CEIAG for Headteachers, Governors and SLT

In Support of Careers Advisers

Wednesday 5th March 2014

This week I came across a Huffington Post Students article Which had a title that had many a careers adviser jumping up and down and tweeting like mad

National Apprenticeship Week: 'I Had To Educate My Careers Advisor About Apprenticeships'

Though I'm not a careers adviser, I have worked for over 15 years in the school careers education sector and am a rare thing, a teacher that really wants to give pupils an impartial careers overview. (Cue barrage of complaints from teachers about stereotyping - hold that thought till you've read the rest of the blog) I can't let the sleight on professional careers advisers go without a rebuttal.

Let me explain

As mentioned in the Huffington Post article schools are ranked in many league tables on how many pupils they send to university, particularly Oxbridge, but they also have an imperative to fill their own 6th forms if they have one. I've mentioned this in my blogs before. So, whilst I've worked in schools that are in general extremely supportive of impartial careers education, you will often find a SLT member who wants the other local 6th form providers prospectuses' removed from the library, let alone apprenticeship information. So how much worse must it be for a careers adviser or teacher in a school that is chasing better league table results?

Many a cuppa have I shared with a frustrated careers adviser who has been refused permission to distribute college open days information, or has been ticked off by a senior member of staff for giving a young person information about apprenticeships because "that person has the ability to stay on for A Levels or head off to a Russel Group uni." Why should apprenticeships be an option for less academically able?

So, the we come to the part that I take issue with;

Students are being left to educate their own career advisors about apprenticeships and are being handed detentions if they don't attend UCAS tutorials - even if they don't want to go to university,

Don't blame the poor careers advisers. They're having a hard enough time being derided by Gove as being replaceable by business people coming in to have a chat and being given unpalatable instructions by senior teaching staff. With Connexions gone, many qualified careers advisers, who have to have a post-graduate certification, are having to work on a freelance basis for schools that engage them on contracts to provide guidance. Not every school does this, many have no careers adviser at all.
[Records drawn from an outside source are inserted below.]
57. 3-hydroxyacyl-[acyl-carrier-protein] dehydratase (n-C14:1) (3HAD141), EC 4.2.1.61
   (R)-3-hydroxy-cis-myristol-7-eoyl-[acyl-carrier protein] -> H2O + Trans-3-cis-7-myristoleoyl-[acyl-carrier protein]  (cytosol)
   Genes: NZ_CP070062_1_2561

58. Enoyl-[acyl-carrier-protein] reductase (NADH) (n-C14:1) (EAR141x), EC 1.3.1.9
   H+ + NADH + Trans-3-cis-7-myristoleoyl-[acyl-carrier protein] -> NAD+ + Cis-tetradec-7-enoyl-[acyl-carrier protein] (n-C14:1)  (cytosol)
   Genes: NZ_CP070062_1_2556

59. D-alanine-D-alanine ligase (reversible) (ALAALAr), EC 6.3.2.4
   2 D-Alanine + ATP <-> ADP + D-Alanyl-D-alanine + H+ + Phosphate  (cytosol)
   Genes: NZ_CP070062_1_969

60. UDP-N-acetylmuramoyl-L-alanyl-D-glutamyl-meso-2,6-diaminopimeloyl-D-alanyl-D-alanine synthetase (UGMDDS), EC 6.3.2.10
   D-Alanyl-D-alanine + ATP + UDP-N-acetylmuramoyl-L-alanyl-D-gamma-glutamyl-meso-2,6-diaminopimelate -> ADP + H+ + Phosphate + UDP-N-acetylmuramoyl-L-alanyl-D-glutamyl-meso-2,6-diaminopimeloyl-D-alanyl-D-alanine  (cytosol)
   Genes: NZ_CP070062_1_1730

61. Phospho-N-acetylmuramoyl-pentapeptide-transferase (meso-2,6-diaminopimelate) (PAPPT3), EC 2.7.8.13
   Undecaprenyl phosphate + UDP-N-acetylmuramoyl-L-alanyl-D-glutamyl-meso-2,6-diaminopimeloyl-D-alanyl-D-alanine -> Undecaprenyl-diphospho-N-acetylmuramoyl-L-alanyl-D-glutamyl-meso-2,6-diaminopimeloyl-D-alanyl-D-alanine + UMP  (cytosol)
   Genes: NZ_CP070062_1_2824

62. UDP-N-acetylglucosamine-N-acetylmuramyl-(pentapeptide)pyrophosphoryl-undecaprenol N-acetylglucosamine transferase (UAGPT3), EC 2.4.1.227
   UDP-N-acetyl-D-glucosamine + Undecaprenyl-diphospho-N-acetylmuramoyl-L-alanyl-D-glutamyl-meso-2,6-diaminopimeloyl-D-alanyl-D-alanine -> H+ + Undecaprenyl-diphospho-N-acetylmuramoyl-(N-acetylglucosamine)-L-ala-D-glu-meso-2,6-diaminopimeloyl-D-ala-D-ala + UDP  (cytosol)
   Genes: NZ_CP070062_1_2023

63. Ethanolamine ammonia-lyase (ETHAAL), EC 4.3.1.7
   Ethanolamine -> Acetaldehyde + Ammonium  (cytosol)

64. Fatty-acid-CoA thioesterase (octanoate) (FACOAE80)
   H2O + Octanoyl-CoA (n-C8:0CoA) -> CoA + H+ + Octanoate (n-C8:0)  (cytosol)

65. Fatty-acid-CoA ligase (tetradecanoate transport via vectoral Co-A coupling) (FACOAL140t2pp)
   ATP [cytosol] + CoA [cytosol] + H+ [periplasm] + Tetradecanoate (n-C14:0) [periplasm] -> AMP [cytosol] + H+ [cytosol] + Diphosphate [cytosol] + Tetradecanoyl-CoA (n-C14:0CoA) [cytosol]

66. Fatty-acid-CoA ligase (tetradecenoate transport via vectoral Co-A coupling) (FACOAL141t2pp)
   ATP [cytosol] + CoA [cytosol] + H+ [periplasm] + Tetradecenoate (n-C14:1) [periplasm] -> AMP [cytosol] + H+ [cytosol] + Diphosphate [cytosol] + Tetradecenoyl-CoA (n-C14:1CoA) [cytosol]

67. Fatty-acid-CoA ligase (hexadecanoate transport via vectoral Co-A coupling) (FACOAL160t2pp)
   ATP [cytosol] + CoA [cytosol] + H+ [periplasm] + Hexadecanoate (n-C16:0) [periplasm] -> AMP [cytosol] + H+ [cytosol] + Palmitoyl-CoA (n-C16:0CoA) [cytosol] + Diphosphate [cytosol]

68. Fatty-acid-CoA ligase (hexadecenoate transport via vectoral Co-A coupling) (FACOAL161t2pp)
   ATP [cytosol] + CoA [cytosol] + H+ [periplasm] + Hexadecenoate (n-C16:1) [periplasm] -> AMP [cytosol] + H+ [cytosol] + Hexadecenoyl-CoA (n-C16:1CoA) [cytosol] + Diphosphate [cytosol]

69. Fatty-acid-CoA ligase (octadecanoate transport via vectoral Co-A coupling) (FACOAL180t2pp)
   ATP [cytosol] + CoA [cytosol] + H+ [periplasm] + Octadecanoate (n-C18:0) [periplasm] -> AMP [cytosol] + H+ [cytosol] + Diphosphate [cytosol] + Stearoyl-CoA (n-C18:0CoA) [cytosol]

So if the SLT tell them don't talk about apprenticeships, then what would you do if the choice was pay the mortgage or give the child info about apprenticeships without being asked about them?

So even if a poor disheartened careers adviser did pretend to know nothing about apprenticeships, it's probably because they have been told not to bring them up OR the person that the young people saw was not a qualified careers adviser but a person who had the job of talking to the pupils about what they want to do in a biased way in order to fill up the school 6th form.
So careers advisers and young people are stuck between 2 systems:-

1)Schools who are being judged by their uni placement results BUT also being told (in a very soft voice) that they need to deliver impartial guidance
2)The needs of the employers who are looking for young people with the right skills for their vacancies or apprenticeships but whose needs are not being met as schools are being judged on exam results and university placement. This means that employability skills are not linked to the subjects that are taught in schools, thus young people aren't able to make the necessary link between what they learn in the classroom and the world of work.

The needs of young people to be able to make sense of an increasingly confusing and competitive messages from conflicting services each promoting their own agenda are being sidelined by these 2 imperatives.

The only dimly flickering light at the end of the short-term tunnel is the government's issuing of statutory guidance about the provision of careers information advice and guidance in schools which is due any day now. Though to be honest, I don't expect there to be any real change in imperative. Given Lord Nash's comments in Parliament last week which seem to confirm that there will be no expectation upon schools to deliver face to face guidance with pupils.

In the long-term, and here I'm indebted to Tristram Hooley's blog for bringing it to my attention.

The Labour Party policy review states:-

The CDI is the registration body for appropriately qualified careers professionals.

In our work we have been struck by the massive unanimity around the importance of Information, Advice and Guidance. The consensus is overwhelming: good, effective, independent advice and guidance is essential. OECD reaches the same view, and goes further. Their argument is that given the massive complexity of the contemporary labour market, no upper secondary system can be truly effective without an independent advice and guidance function, staffed by appropriately trained professionals.

So maybe, sometime soon, the government will do something about the conflicting imperatives which exist to complicate the delivery of impartial careers education, information, advice and guidance.